Mia Couto - E se Obama fosse africano?

Os africanos rejubilaram com a vitória de Obama. Eu fui um deles. Depois de uma noite em claro, na irrealidade da penumbra da madrugada, as lágrimas corriam-me quando ele pronunciou o discurso de vencedor. Nesse momento, eu era também um vencedor. A mesma felicidade me atravessara quando Nelson Mandela foi libertado e o novo estadista sul-africano consolidava um caminho de dignificação de África.
Na noite de 5 de Novembro, o novo presidente norte-americano não era apenas um homem que falava. Era a sufocada voz da esperança que se reerguia, liberta, dentro de nós. Meu coração tinha votado, mesmo sem permissão: habituado a pedir pouco, eu festejava uma vitória sem dimensões. Ao sair à rua, a minha cidade se havia deslocado para Chicago, negros e brancos respirando comungando de uma mesma surpresa feliz. Porque a vitória de Obama não foi a de uma raça sobre outra: sem a participação massiva dos americanos de todas as raças (incluindo a da maioria branca) os Estados Unidos da América não nos entregariam motivo para festejarmos.
Nos dias seguintes, fui colhendo as reacções eufóricas dos mais diversos recantos do nosso continente. Pessoas anónimas, cidadãos comuns querem testemunhar a sua felicidade. Ao mesmo tempo fui tomando nota, com algumas reservas, das mensagens solidárias de dirigentes africanos. Quase todos chamavam Obama de "nosso irmão". E pensei: estarão todos esses dirigentes sendo sinceros? Será Barack Obama familiar de tanta gente politicamente tão diversa? Tenho dúvidas. Na pressa de ver preconceitos somente nos outros, não somos capazes de ver os nossos próprios racismos e xenofobias. Na pressa de condenar o Ocidente, esquecemo-nos de aceitar as lições que nos chegam desse outro lado do mundo.
Foi então que me chegou às mãos um texto de um escritor camaronês, Patrice Nganang, intitulado: "E se Obama fosse camaronês?". As questões que o meu colega dos Camarões levantava sugeriram-me perguntas diversas, formuladas agora em redor da seguinte hipótese: e se Obama fosse africano e concorresse à presidência num país africano? São estas perguntas que gostaria de explorar neste texto.
E se Obama fosse africano e candidato a uma presidência africana?
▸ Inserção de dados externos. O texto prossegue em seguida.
# SapurV1A.0978s0100 targets

Organism: Salix purpurea
Source: PlantRegMap
Method: promoter scan with the factor's binding motif, no further support

Genes with the motif in their promoter (343):
SapurV1A.0127s0090 SapurV1A.0178s0050 SapurV1A.1544s0030 SapurV1A.0029s0540 SapurV1A.0951s0050 SapurV1A.1221s0030 SapurV1A.0044s0600 SapurV1A.0476s0020 SapurV1A.0117s0030 SapurV1A.0108s0170 SapurV1A.3449s0040 SapurV1A.0022s0480 SapurV1A.0195s0160 SapurV1A.0306s0070 SapurV1A.1038s0100 SapurV1A.0020s0260 SapurV1A.0024s0890 SapurV1A.0095s0330 SapurV1A.0422s0210 SapurV1A.1070s0050 SapurV1A.0028s0670 SapurV1A.2652s0010 SapurV1A.0336s0110 SapurV1A.2359s0030 SapurV1A.0666s0080
SapurV1A.0259s0260 SapurV1A.0378s0250 SapurV1A.0858s0080 SapurV1A.0351s0040 SapurV1A.0083s0120 SapurV1A.1438s0040 SapurV1A.0019s1150 SapurV1A.0166s0150 SapurV1A.0059s0610 SapurV1A.0338s0090 SapurV1A.0942s0100 SapurV1A.0169s0230 SapurV1A.2183s0030 SapurV1A.1007s0040 SapurV1A.2360s0010 SapurV1A.2367s0010 SapurV1A.0032s0360 SapurV1A.0588s0200 SapurV1A.2265s0010 SapurV1A.0763s0070 SapurV1A.0406s0130 SapurV1A.0445s0210 SapurV1A.0257s0090 SapurV1A.0370s0030 SapurV1A.0391s0030
SapurV1A.0165s0120 SapurV1A.0001s2520 SapurV1A.3905s0020 SapurV1A.0030s0020 SapurV1A.0143s0280 SapurV1A.0009s1290 SapurV1A.0855s0040 SapurV1A.0783s0150 SapurV1A.0252s0400 SapurV1A.0186s0050 SapurV1A.0661s0070 SapurV1A.0098s0490 SapurV1A.1496s0120 SapurV1A.0296s0250 SapurV1A.1611s0030 SapurV1A.2577s0020 SapurV1A.1560s0070 SapurV1A.0188s0450 SapurV1A.0589s0130 SapurV1A.0452s0180 SapurV1A.0078s0300 SapurV1A.0616s0080 SapurV1A.0389s0240 SapurV1A.1514s0050 SapurV1A.0182s0060
SapurV1A.0274s0230 SapurV1A.0192s0230 SapurV1A.1083s0150 SapurV1A.0001s2780 SapurV1A.6841s0010 SapurV1A.0601s0040 SapurV1A.1153s0010 SapurV1A.0043s0040 SapurV1A.0487s0150 SapurV1A.0359s0380 SapurV1A.0534s0220 SapurV1A.0517s0030 SapurV1A.1411s0010 SapurV1A.0396s0190 SapurV1A.0792s0040 SapurV1A.0427s0020 SapurV1A.0377s0190 SapurV1A.0693s0140 SapurV1A.1159s0090 SapurV1A.0085s0310 SapurV1A.1829s0030 SapurV1A.0018s0650 SapurV1A.0820s0170 SapurV1A.0097s0230 SapurV1A.1258s0080
SapurV1A.0185s0330 SapurV1A.0082s0340 SapurV1A.1230s0070 SapurV1A.0034s0180 SapurV1A.0065s0470 SapurV1A.1150s0080 SapurV1A.2359s0020 SapurV1A.0722s0100 SapurV1A.0351s0030 SapurV1A.0180s0140 SapurV1A.1001s0070 SapurV1A.2527s0020 SapurV1A.0361s0180 SapurV1A.1145s0070 SapurV1A.0383s0090 SapurV1A.0710s0120 SapurV1A.0034s0770 SapurV1A.0802s0020 SapurV1A.0282s0010 SapurV1A.0480s0250 SapurV1A.0147s0180 SapurV1A.0109s0240 SapurV1A.0173s0160 SapurV1A.0502s0170 SapurV1A.1083s0140
SapurV1A.0332s0080 SapurV1A.0229s0110 SapurV1A.1447s0100 SapurV1A.0021s0300 SapurV1A.0062s0200 SapurV1A.0228s0090 SapurV1A.1100s0070 SapurV1A.0214s0100 SapurV1A.0132s0170 SapurV1A.1771s0040 SapurV1A.0063s0120 SapurV1A.0222s0380 SapurV1A.1050s0090 SapurV1A.0106s0480 SapurV1A.0937s0090 SapurV1A.0925s0100 SapurV1A.0078s0410 SapurV1A.0031s0450 SapurV1A.0114s0310 SapurV1A.0137s0290 SapurV1A.2117s0030 SapurV1A.0244s0150 SapurV1A.0037s0410 SapurV1A.0079s0600 SapurV1A.1820s0010
SapurV1A.0177s0260 SapurV1A.0011s0870 SapurV1A.0076s0570 SapurV1A.0035s0230 SapurV1A.1172s0010 SapurV1A.0034s0550 SapurV1A.0899s0060 SapurV1A.0070s0870 SapurV1A.1038s0090 SapurV1A.1339s0030 SapurV1A.0056s0040 SapurV1A.0389s0250 SapurV1A.1212s0060 SapurV1A.3199s0020 SapurV1A.0189s0290 SapurV1A.0160s0130 SapurV1A.1625s0020 SapurV1A.0110s0280 SapurV1A.0493s0270 SapurV1A.0041s0050 SapurV1A.1333s0010 SapurV1A.4129s0010 SapurV1A.0001s2240 SapurV1A.2948s0010 SapurV1A.3094s0020
SapurV1A.0200s0270 SapurV1A.0055s0130 SapurV1A.0711s0010 SapurV1A.0116s0160 SapurV1A.0297s0080 SapurV1A.0215s0090 SapurV1A.1416s0040 SapurV1A.0460s0190 SapurV1A.0857s0170 SapurV1A.0875s0030 SapurV1A.0393s0230 SapurV1A.0761s0100 SapurV1A.0569s0080 SapurV1A.1128s0110 SapurV1A.0372s0200 SapurV1A.0612s0020 SapurV1A.0040s0030 SapurV1A.1354s0020 SapurV1A.1778s0010 SapurV1A.0414s0050 SapurV1A.0140s0190 SapurV1A.0329s0060 SapurV1A.0876s0050 SapurV1A.0177s0350 SapurV1A.0504s0180
SapurV1A.0003s0540 SapurV1A.1416s0050 SapurV1A.0356s0310 SapurV1A.3337s0010 SapurV1A.0003s0590 SapurV1A.0102s0160 SapurV1A.1637s0020 SapurV1A.0685s0140 SapurV1A.5462s0010 SapurV1A.0031s0430 SapurV1A.0319s0170 SapurV1A.0071s0220 SapurV1A.0732s0050 SapurV1A.1300s0020 SapurV1A.1101s0060 SapurV1A.0510s0220 SapurV1A.0045s0420 SapurV1A.0387s0130 SapurV1A.0494s0120 SapurV1A.3384s0020 SapurV1A.0018s0800 SapurV1A.0490s0080 SapurV1A.3478s0020 SapurV1A.0128s0540 SapurV1A.1024s0040
SapurV1A.0530s0030 SapurV1A.0001s0320 SapurV1A.0095s0480 SapurV1A.2085s0020 SapurV1A.1249s0050 SapurV1A.4845s0010 SapurV1A.0676s0120 SapurV1A.1070s0210 SapurV1A.0046s0070 SapurV1A.0453s0070 SapurV1A.0168s0390 SapurV1A.0961s0040 SapurV1A.0202s0280 SapurV1A.0027s0460 SapurV1A.1537s0050 SapurV1A.3466s0020 SapurV1A.0473s0010 SapurV1A.0094s0420 SapurV1A.0245s0170 SapurV1A.0034s0640 SapurV1A.0656s0090 SapurV1A.0107s0310 SapurV1A.0287s0030 SapurV1A.0125s0130 SapurV1A.3941s0010
SapurV1A.0147s0430 SapurV1A.0523s0100 SapurV1A.0533s0260 SapurV1A.0266s0550 SapurV1A.3527s0010 SapurV1A.0028s0180 SapurV1A.1102s0060 SapurV1A.0792s0120 SapurV1A.0952s0010 SapurV1A.0090s0610 SapurV1A.5938s0010 SapurV1A.0005s0320 SapurV1A.0324s0210 SapurV1A.0068s0190 SapurV1A.0057s0310 SapurV1A.1443s0010 SapurV1A.3037s0030 SapurV1A.0043s0340 SapurV1A.0494s0050 SapurV1A.0345s0140 SapurV1A.0056s0780 SapurV1A.0001s0240 SapurV1A.0589s0150 SapurV1A.0554s0190 SapurV1A.0488s0110
SapurV1A.0065s0140 SapurV1A.0150s0360 SapurV1A.0729s0220 SapurV1A.0139s0520 SapurV1A.0855s0070 SapurV1A.1171s0060 SapurV1A.1568s0050 SapurV1A.1060s0030 SapurV1A.1414s0040 SapurV1A.0573s0170 SapurV1A.1468s0040 SapurV1A.0001s2370 SapurV1A.0673s0150 SapurV1A.0231s0010 SapurV1A.0215s0100 SapurV1A.1034s0130 SapurV1A.0116s0110 SapurV1A.0842s0030 SapurV1A.0155s0260 SapurV1A.1266s0020 SapurV1A.0227s0170 SapurV1A.0052s0830 SapurV1A.0052s0780 SapurV1A.0154s0230 SapurV1A.0417s0140
SapurV1A.0259s0060 SapurV1A.0002s0820 SapurV1A.0515s0060 SapurV1A.0036s0130 SapurV1A.0915s0080 SapurV1A.1875s0030 SapurV1A.0638s0020 SapurV1A.0388s0220 SapurV1A.1416s0030 SapurV1A.0219s0130 SapurV1A.0149s0200 SapurV1A.2968s0010 SapurV1A.1034s0090 SapurV1A.0023s0210 SapurV1A.0885s0080 SapurV1A.2097s0020 SapurV1A.0023s0070 SapurV1A.0004s0660 SapurV1A.0129s0040 SapurV1A.0673s0220 SapurV1A.0072s0400 SapurV1A.0005s1270 SapurV1A.0021s0930 SapurV1A.3060s0010 SapurV1A.0006s0140
SapurV1A.0036s1270 SapurV1A.0471s0030 SapurV1A.0277s0180 SapurV1A.1124s0030 SapurV1A.0142s0360 SapurV1A.0371s0450 SapurV1A.1043s0100 SapurV1A.0043s0160 SapurV1A.0042s0670 SapurV1A.0228s0210 SapurV1A.1234s0030 SapurV1A.1503s0010 SapurV1A.3052s0030 SapurV1A.0338s0240 SapurV1A.1555s0010 SapurV1A.0279s0280 SapurV1A.0305s0010 SapurV1A.0661s0160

  1. Se Obama fosse africano, um seu concorrente (um qualquer George Bush das Áfricas) inventaria mudanças na Constituição para prolongar o seu mandato para além do previsto. E o nosso Obama teria que esperar mais uns anos para voltar a candidatar-se. A espera poderia ser longa, se tomarmos em conta a permanência de um mesmo presidente no poder em África. Uns 41 anos no Gabão, 39 na Líbia, 28 no Zimbabwe, 28 na Guiné Equatorial, 28 em Angola, 27 no Egipto, 26 nos Camarões. E por aí fora, perfazendo uma quinzena de presidentes que governam há mais de 20 anos consecutivos no continente. Mugabe terá 90 anos quando terminar o mandato para o qual se impôs acima do veredicto popular.
  2. Se Obama fosse africano, o mais provável era que, sendo um candidato do partido da oposição, não teria espaço para fazer campanha. Far-Ihe-iam como, por exemplo, no Zimbabwe ou nos Camarões: seria agredido fisicamente, seria preso consecutivamente, ser-Ihe-ia retirado o passaporte. Os Bushs de África não toleram opositores, não toleram a democracia.
  3. Se Obama fosse africano, não seria sequer elegível em grande parte dos países porque as elites no poder inventaram leis restritivas que fecham as portas da presidência a filhos de estrangeiros e a descendentes de imigrantes. O nacionalista zambiano Kenneth Kaunda está sendo questionado, no seu próprio país, como filho de malawianos. Convenientemente "descobriram" que o homem que conduziu a Zâmbia à independência e governou por mais de 25 anos era, afinal, filho de malawianos e durante todo esse tempo tinha governado 'ilegalmente". Preso por alegadas intenções golpistas, o nosso Kenneth Kaunda (que dá nome a uma das mais nobres avenidas de Maputo) será interdito de fazer política e assim, o regime vigente, se verá livre de um opositor.
  4. Sejamos claros: Obama é negro nos Estados Unidos. Em África ele é mulato. Se Obama fosse africano, veria a sua raça atirada contra o seu próprio rosto. Não que a cor da pele fosse importante para os povos que esperam ver nos seus líderes competência e trabalho sério. Mas as elites predadoras fariam campanha contra alguém que designariam por um "não autêntico africano". O mesmo irmão negro que hoje é saudado como novo Presidente americano seria vilipendiado em casa como sendo representante dos "outros", dos de outra raça, de outra bandeira (ou de nenhuma bandeira?).
  5. Se fosse africano, o nosso "irmão" teria que dar muita explicação aos moralistas de serviço quando pensasse em incluir no discurso de agradecimento o apoio que recebeu dos homossexuais. Pecado mortal para os advogados da chamada "pureza africana". Para estes moralistas – tantas vezes no poder, tantas vezes com poder - a homossexualidade é um inaceitável vício mortal que é exterior a África e aos africanos.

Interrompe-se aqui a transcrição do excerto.